Miracolo a Milano mostra una città in cui l’imponente duomo gotico ancora si ergeva come una cattedrale nel deserto, o meglio, nella campagna, prima che la speculazione edilizia riempisse il tessuto urbano, prima che diventasse la Milano da bere degli anni 80 o la Milano dei grattacieli di Citylife e di Porta Garibaldi, quando non aveva “niente da invidiare” alle borgate romane che intanto Pasolini raccontava in Ragazzi di
vita
.
Una Milano che era già divisa in città dei ricchi e città dei poveri – per citare Bernardo Secchi – e che fa da sfondo ad un’architettura senza architetti, quella che visceralmente lega l’atto edificatorio alla natura dell’uomo: l’autocostruzione. L’architettura vista com e necessaria e funzionale – quella dei poveri –, incontaminata dai canoni estetici di bellezza formale – appannaggio dei ricchi; tuttavia, non è, questa dell’autocostruzione e dell’abusivismo, una tematica legata ad un passato ormai remoto o ad un’eterotopia: l’antropologo Andrea Staid, nel suo libro Abitare illegale: etnografia del vivere ai margini in Occidente (Milieu, 2017) fa un excursus di forme “alternative” di dimorare, definite nell’ambito dell’informalità, per sconfessare il concetto stesso di illegalità, proprio dei cosiddetti Paesi civilizzati, radicati ai postulati di burocrazia, norme, leggi, tasse, e, nella sua indagine anticonvenzionale, c’è anche Milano. Un altro miracolo l’attende?
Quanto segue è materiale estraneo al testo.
Paper: PMC5363581
Gene lists read by software from the paper's tables and supplementary files (Rummagene). Names were converted to human gene symbols, whatever the organism studied; row order is not kept.

Column: oncotarget-07-77205.nxml--Unnamed_0
Caption: presence of IFNs in the tumor microenvironment has been widely documented [for a review, **1**]  IFN/STAT1 fingerprint induced in breast cancer PDXs after chemotherapy treatmentGene nameBST2IFI44IFITM1STAT1MX1IFIT1DDX60OAS1OAS2PARP12PARP9SAMD9LSTAT2UBE2L3IFI44LIFI6IFIT3IRF9LAMP3ZNFX1CLDN1
Genes (21): DDX60, STAT2, SAMD9L, IFITM1, BST2, PARP9, MX1, ZNFX1, IFI44L, STAT1, UBE2L3, LAMP3, OAS2, OAS1, CLDN1, IFI6, IFIT3, IFIT1, PARP12, IFI44, IRF9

BLOW-UP, regia di Michelangelo Antonioni, 1966 Antonioni, regista-architetto per eccellenza, in questo lungometraggio in lingua inglese – il primo della trilogia “estera” (Blow-up, Zabriskie point, The passenger) – ambientato a Londra, addensa nello sguardo greve di Thomas (l’attore britannico David Hemmings) tutta l’inquietudine giovanile di un fotografo di moda perennemente insoddisfatto, eccentrico e voluttuoso, che per contrastare l’idiosincrasia verso modelle e aspiranti modelle che lo attorniano, cerca altri stimoli, e si ritrova per puro caso a fotografare, in un parco, quella che pare essere una scena del delitto. Blow-up, in gergo fotografico, significa ingrandire, ingrandire significa avvicinarsi, ma avvicinarsi all’oggetto non necessariamente vuol dire vederci più chiaro, perché subentra la sgranatura dell’immagine, e una macchia dai contorni imprecisi non rappresenta più nulla, è solo uno stimolo per la fantasia, che può indurci, dal profondo dell’inconscio, le più varie suggestioni. Pertanto, dopo una smaniosa ricerca che affanna Thomas tra l’obiettivo della fotocamera e la camera oscura dove sviluppa i suoi rullini, il senso del moto quasi delirante dell’intero film si risolve in una pacatissima quanto densa scena finale: un gruppo di mimi – lo stesso che nella scena iniziale guida spericolatamente un’auto per le vie della metropoli londinese – simula una partita di tennis. Eppure, Thomas è ipnotizzato e segue con gli occhi l’immaginario andirivieni della pallina: quando questa finisce fuori campo, corre a recuperarla, e nel momento in cui la rilancia ai giocatori, capisce di essersi immaginato tutta la vicenda del presunto delitto, zoomando e dunque sfuocando la sua realtà, alterandone perciò la percezione.
Antiteticamente, una pellicola di fine secolo annoverata tra i capolavori del cinema statunitense, si pone come un invito a osservare le cose più da vicino. Una famiglia comune. Più vicino. Un padre attratto da un’adolescente. Più vicino. Una elucubrazione sulla disfatta della società americana. Più vicino. Un’orgiastica commiserazione del dramma dell’esistenza. American Beauty è tutto questo, dalla chiave di lettura più superficiale al nocciolo del suo significato; il film può essere triviale, se guardato col distacco dello spettatore poltroniere, è spiazzante se visto… più da vicino. Il protagonista, Lester Burnham, nel monologo finale fornisce la formula dell’incantesimo: “[…] È difficile restare arrabbiati quando c’è tanta bellezza nel mondo. A volte è come se la vedessi tutta insieme, ed è troppa. Il cuore mi si riempie come un palloncino che sta per scoppiare. E poi mi ricordo di rilassarmi, e smetto di cercare di tenermela stretta. E dopo scorre attraverso me come pioggia, e io non posso provare altro che gratitudine, per ogni singolo momento della mia stupida, piccola, vita. Non avete la minima idea di cosa sto parlando, ne sono sicuro, ma non preoccupatevi: un giorno l’avrete.”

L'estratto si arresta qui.